Le groupe Cap santé prévoit de construire une nouvelle clinique à Ganges, qui devrait accueillir ses premiers patients en novembre 2027. Ce projet ambitieux prévoit la création d'un service de maternité, avec des salles de travail, un bloc obstétrical et dix chambres.

Lamine Gharbi affirme avec détermination qu'"Un service maternité est prévu !". Il reconnaît cependant que le manque d'effectif reste la principale problématique. "En dessous de 300 accouchements par an, il ne peut pas y avoir de maternité sauf dérogation. C’était le cas à Ganges. L’équilibre économique étant impossible à atteindre, on avait une subvention de l’ARS de retour à l’équilibre. Donc je l’ai dit et le répète, la suspension de la maternité n’est pas un problème économique. L’ARS, pour équilibrer les territoires, a toujours comblé les déficits. Si j’ai dû suspendre l’activité, c’est parce que je n’avais plus de médecin : plus de gynécologue, plus de pédiatre."

L'Accouchement Inopiné à Vendargues : Un Rappel des Urgences Obstétricales

L'histoire d'Alexandra Garcia, qui a accouché en urgence dans une station-service à Vendargues, est un exemple frappant des situations d'urgence auxquelles peuvent être confrontées les femmes enceintes. Cet événement souligne l'importance de garantir un accès rapide et facile aux maternités, notamment pour les femmes qui habitent dans des zones éloignées des centres urbains.

Alexandra Garcia, alors enceinte de presque 9 mois, a commencé à ressentir des contractions violentes alors qu'elle se rendait à la clinique Saint-Roch. Arrivée à hauteur de la station-service Total de Vendargues, elle a compris qu'elle n'arriverait pas à temps. Grâce à l'intervention d'un pompier volontaire, elle a pu accoucher dans des conditions improvisées, mais avec l'assistance nécessaire.

Son bébé, Joao, est né "coiffé", dans une poche des eaux intacte. Son acte de naissance porte la mention "RN610, voie publique, Vendargues".
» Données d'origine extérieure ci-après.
Paper: PMC3720728
Gene lists read by software from the paper's tables and supplementary files (Rummagene). Names were converted to human gene symbols, whatever the organism studied; row order is not kept.

Column: v1.xml-Table_1-DNA_Glycosylase
Genes (6): OGG1, MUTYH, NEIL3, NEIL1, NEIL2, NTHL1
Paper: PMC4198675
Gene lists read by software from the paper's tables and supplementary files (Rummagene). Names were converted to human gene symbols, whatever the organism studied; row order is not kept.

Column: 12864_2014_Article_6543.pdf-7-Official_gene
Genes (24): AHSG, APOA2, APOA4, B4GALT1, C3, C6, CD14, CFB, CFH, COTL1, F2, FN1, ITIH4, LBP, LPO, MIF, PGLYRP1, PRDX1, PRDX2, PYCARD, S100A12, SAMHD1, THBS1, VDAC1

Column: 12864_2014_Article_6543.pdf-8-Official_gene
Genes (37): A2M, ALB, ANXA6, BGN, COL1A1, COL1A2, COL6A1, COL6A2, COL6A3, CP, CSN1S1, CSN3, DCN, DES, FBN1, FGA, FGB, FGG, FLNA, FN1, H1-2, HBA1, HBB, HP, HSP90B1, HSPG2, ITIH4, LCN2, MYH10, MYH9, MYL6, S100A12, S100A8, S100A9, SERPINH1, TGM2, THBS1

Column: 12864_2014_6543_MOESM6_ESM.xlsx-GO_and_KEGG-Protein
Caption: DIA analysis (Additional file **6**)  Additional file 6: DIA analysis of expressed proteins in mammary gland tissues. Biological Process (BP), Molecular Function (MF), Cellular Component (CC) or Interpro (IPRO) related to those pathways for mastitic vs. healthy cows. Flux represent the direction of each pathway (green color = inhibition, yellow color = stable, red color = activation with different color intensities according with the level of up-regulation or down-regulation). Blue lines show the impact of each GO Term. (XLSX 354 KB)
Genes (23): A2M, ALB, ALDH1A1, ALDH2, COL1A1, COL1A2, COL6A1, COL6A2, COL6A3, CSN1S1, FGA, FGB, FGG, FN1, HP, HSPG2, ITIH4, LCN2, S100A12, S100A8, S100A9, SERPINH1, THBS1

L'Avenir de la Maternité de Clémentville : Un Choix Stratégique

Le transfert de la clinique Clémentville vers une nouvelle implantation à La Paillade soulève la question du devenir de sa maternité. Guillaume Ponseillé, directeur général d'Oc Santé, explique que la décision sera prise au printemps, après une discussion interne avec les équipes du service et avec l'Agence régionale de santé.

Plusieurs options sont envisagées : maintenir la maternité sur Clémentville, ce qui permettrait d'avoir une offre de soins dans le sud de Montpellier, ou la transférer à Saint-Roch, où il y aurait de la place pour accueillir d'autres naissances.

Guillaume Ponseillé souligne que "supprimer une maternité à Montpellier n’est pas un choix neutre". Il ajoute que "Si on garde la maternité sur Clémentville, on aurait l’avantage d’avoir une maternité dans le Sud de Montpellier et une autre dans le Nord".

Le choix final devra prendre en compte la viabilité économique de l'établissement et l'évolution de la natalité. Guillaume Ponseillé estime que "le volume des naissances n’a pas encore atteint un plateau" et que "l’on peut craindre encore une baisse globale de 10 % à 15 %" pour les années à venir.

Accouchement Inopiné à Pignan : Une Naissance Prématurée

Un autre accouchement inopiné a eu lieu à Pignan, où une jeune femme a donné naissance à son bébé dans la voiture de ses parents, alors qu'elle se rendait au CHU de Montpellier.

Laury et Benjamin, les parents, ont été surpris par la rapidité du travail. "Je pensais avoir le temps d’arriver à l’hôpital. J’avais des contractions toutes les cinq minutes. Puis, je les ai ressenties toutes les minutes. C’est devenu vraiment intense, tout d’un coup", raconte la maman.

Grâce à leur réactivité et aux conseils des pompiers, ils ont pu assurer la sécurité de leur bébé en attendant l'arrivée des secours.